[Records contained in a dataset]

/---

sorgoleone biosynthesis

Organisms with evidence: Sorghum bicolor
Source: MetaCyc

Steps:
1. palmitoyl-CoA + 2 ferrocytochrome b5 + oxygen + 2 H+ => palmitoleoyl-CoA + 2 ferricytochrome b5 + 2 H2O (EC 1.14.19.1; RXN-10664)
   enzyme: palmitoyl-CoA 9-desaturase [Sorghum bicolor], encoded by DES1 (A3F5L2)
   enzyme: palmitoyl-CoA 9-desaturase [Saccharomyces cerevisiae], encoded by OLE1 (YGL055W); located in endoplasmic reticulum membrane
   enzyme: palmitoleoyl-CoA 9-desaturase [Rattus norvegicus], encoded by Scd1 (P07308); located in endoplasmic reticulum membrane
2. palmitoleoyl-CoA + oxygen + 2 ferrocytochrome b5 + 2 H+ => (9Z,12Z)-hexadeca-9,12-dienoyl-CoA + 2 H2O + 2 ferricytochrome b5 (EC 1.14.19.6; RXN-9616)
   enzyme: palmitoleoyl-CoA 12-desaturase [Sorghum bicolor], encoded by DES2 (Sb04g029900)
3. (9Z,12Z)-hexadeca-9,12-dienoyl-CoA + oxygen + 2 ferrocytochrome b5 + 2 H+ => (9Z,12Z,15Z)-hexadeca-9,12,15-trienoyl-CoA + 2 H2O + 2 ferricytochrome b5 (EC 1.14.19.13; RXN-9617)
   enzyme: 9,12-cis-hexadecadienoyl-CoA 15-desaturase [Sorghum bicolor], encoded by DES3 (Sb05g000390)
4. 3 H+ + (9Z,12Z,15Z)-hexadeca-9,12,15-trienoyl-CoA + 3 malonyl-CoA => 5-pentadecatrienyl resorcinol + 4 coenzyme A + 4 CO2 (EC 2.3.1.-; RXN-9618)
   enzyme: 5-pentadecatrienylresorcinol synthase [Sorghum bicolor], encoded by ARS1 (C5Y4Z2), ARS2 (C5YZM6)
5. S-adenosyl-L-methionine + 5-pentadecatrienyl resorcinol => H+ + 5-pentadecatrienyl resorcinol-3-methyl ether + S-adenosyl-L-homocysteine (EC 2.1.1.-; RXN-9619)
   enzyme: 5-n-alk(en)ylresorcinol O-methyltransferase, gene not recorded (protein Zm00001d010736_T001.1)
   enzyme: 5-n-alk(en)ylresorcinol O-methyltransferase [Sorghum bicolor], encoded by sbOMT3
6. 5-pentadecatrienyl resorcinol-3-methyl ether + oxygen + a reduced unknown electron carrier => dihydrosorgoleone + H2O + an oxidized unknown electron carrier (EC 1; RXN-9620)
   enzyme: 5-pentadecatrienyl resorcinol-3-methyl ether 6-monooxygenase, gene not recorded
7. dihydrosorgoleone + oxygen => sorgoleone + H2O + H+ (RXN-9621; spontaneous)
8. dihydrosorgoleone + a methylated methyl donor => methoxydihydrosorgoleone + a demethylated methyl donor (EC 2.1.1.-; RXN-11378)
   no enzyme is linked to this step in the database
   follows step 6

Genes (8): DES1, OLE1, Scd1, DES2, DES3, ARS1, ARS2, sbOMT3

Identifier: PWY-5987
Pathway class: Quinone Secondary Metabolite Biosynthesis
Expected taxonomic range: Sorghum
Expected taxonomic range: Sorghum
References: PMID 17998204, 20348430, 12771136, 17178719

Summary:
Allelochemicals are chemicals produced by one plant species that inhibit the growth of another. The allelopathy of Sorghum bicolor (sorghum) was first observed from reduced growth of other crop species when grown in rotation with sorghum. One of the allelochemicals synthesized by Sorghum bicolor is sorgoleone, which is produced by root hairs.

Labeling studies suggested the involvement of a polyketide synthase in forming the quinone head of sorgoleone and attaching the fatty acid tail [PMID 12771136]. The enzyme catalyzing this condensation reaction, 5-pentadecatrienylresorcinol synthase, has been characterized [PMID 20348430]. The sorgoleone fatty acid tail has an unusual terminal double bond introduced by a dedicated desaturase [PMID 17178719]. The reduced form of sorgoleone, dihydrosogoleone, is rapidly oxidized to the highly phytotoxic sorgoleone upon exudation into the soil.
MNXR180826: phospholipid: diacylglycerol acyltransferase (18:1(11Z))

Reaction: 1,2-Diacyl-sn-glycerol (1-(9Z)-octadecenoyl,2-(11Z)-octadecenoyl, 18:1(9Z)/18:1(11Z)) (MNXM145573) + 1-(11Z)-octadecenoyl,2-(11Z)-octadecenoyl-sn-glycerol 3-phosphate (MNXM145833) = Triacylglycerol (18:1(9Z)/18:1(11Z)/18:1(11Z)) (MNXM728166) + 1-octadec-11-enoyl-sn-glycerol 3-phosphate (MNXM732146)
Not balanced or not checked.

The same reaction in each source database:
- ModelSEED rxn35069 (phospholipid: diacylglycerol acyltransferase (18:1(11Z)); R_PLDAGAT1819Z18111Z18111Z2): 1,2-Diacyl-sn-glycerol (1-(9Z)-octadecenoyl,2-(11Z)-octadecenoyl, 18:1(9Z)/18:1(11Z)) + 1-(11Z)-octadecenoyl,2-(11Z)-octadecenoyl-sn-glycerol 3-phosphate = 1-octadec-11-enoyl-sn-glycerol 3-phosphate + Triacylglycerol (18:1(9Z)/18:1(11Z)/18:1(11Z))
Organism: Homo sapiens
Category: Metabolic

Proteins:
Cytochrome P450 3A4 (CYP3A4, P08684)

Compounds and other labels in the diagram:
Liver; Pipecuronium

Description:
Metabolites of Pipecuronium are predicted with biotransformer.

References:
PMID 35536252

Pathway: Pipecuronium Predicted Metabolism Pathway new (PW176118)
Pathway figure: T cell receptor signaling pathways in eosinophilic asthma
Paper: Peripheral whole blood lncRNA expression analysis in patients with eosinophilic asthma. Yu-Jin Zhu, et al. Medicine (Baltimore). 2018 Feb;97(8):e9817. PMC5842023, F8
Text mining of the figure suggests these Homo sapiens genes: LCK, CD48, CBL, FYN, LAT, ITK, CDK4, BCL10, CD2, GRB2, ZAP70, DAO, CD28

Caption: Kyoto Encyclopedia of Genes and Genomes (KEGG) pathway analysis of T cell receptor signaling pathways in EA. EA = eosinophilic asthma, KEGG = Kyoto Encyclopedia of Genes and Genomes.
CPE (carboxypeptidase E)
Signalling relations curated in SPIKE. Organism: Homo sapiens.

- Interacts with: GTF3C1 (IP) [PMID 16169070]; MED31 (IP) [PMID 16169070]; POLA2 (IP) [PMID 16169070]; POLDIP2 (IP) [PMID 16169070]; CHD3 (IP) [PMID 16169070]; PMCH (IP) [PMID 16189514]; RPA1 (IP) [PMID 16169070]; ROBO2 (IP) [PMID 16169070, 16713569]; LRIF1 (Y2H) [PMID 16169070]; RIF1 (Y2H) [PMID 17145710]; UTP14A (IP) [PMID 16169070]; GCG (IP) [PMID 16189514]
Pathway figure: Cell-autonomous excitation of midbrain dopamine neurons by endocannabinoid-dependent lipid signaling.
Paper: Cell-autonomous excitation of midbrain dopamine neurons by endocannabinoid-dependent lipid signaling. Stephanie C. Gantz, et al. Neuron. ;93(6):1375-1387.e2. PMC5672336, F9
Text mining of the figure suggests these Homo sapiens genes: PLCD4, PLCG1, PLCB3, PLCD3, PLCZ1, PLCB1, PLCE1, PLCG2, PLCD1, KCND3, PLCB2, PLCB4, SH2B2

Caption: Activation of Gq/11 protein-coupled receptors (GqPCR) mobilizes 2-AG through the activation of phospholipase C (PLC), generation of diacylglyercol (DAG), and conversion of DAG to 2-AG by DAG lipase (DAGL). 2-AG inhibits IA by lipid interaction with Kv4.3 channels. 2-AG may be converted to structurally-related metabolites, such as arachidonic acid (AA), through MAG lipase (MAGL) or another enzyme. If produced, AA can inhibit IA by a similar mechanism. This pathway may be activated by calcium entry during high frequency action potential firing, but weakly in comparison to activation of GqPCRs. This cell-autonomous, autocrine signaling mechanism enhances the excitability of dopamine neurons.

\---

_Task to carry out_.
Write out, from the lines above, only those from the line with "Not balanced or not checked." to the line with "PMID 35536252", exactly as given, including the first and the last.

_Response box_.
Not balanced or not checked.

The same reaction in each source database:
- ModelSEED rxn35069 (phospholipid: diacylglycerol acyltransferase (18:1(11Z)); R_PLDAGAT1819Z18111Z18111Z2): 1,2-Diacyl-sn-glycerol (1-(9Z)-octadecenoyl,2-(11Z)-octadecenoyl, 18:1(9Z)/18:1(11Z)) + 1-(11Z)-octadecenoyl,2-(11Z)-octadecenoyl-sn-glycerol 3-phosphate = 1-octadec-11-enoyl-sn-glycerol 3-phosphate + Triacylglycerol (18:1(9Z)/18:1(11Z)/18:1(11Z))
Organism: Homo sapiens
Category: Metabolic

Proteins:
Cytochrome P450 3A4 (CYP3A4, P08684)

Compounds and other labels in the diagram:
Liver; Pipecuronium

Description:
Metabolites of Pipecuronium are predicted with biotransformer.

References:
PMID 35536252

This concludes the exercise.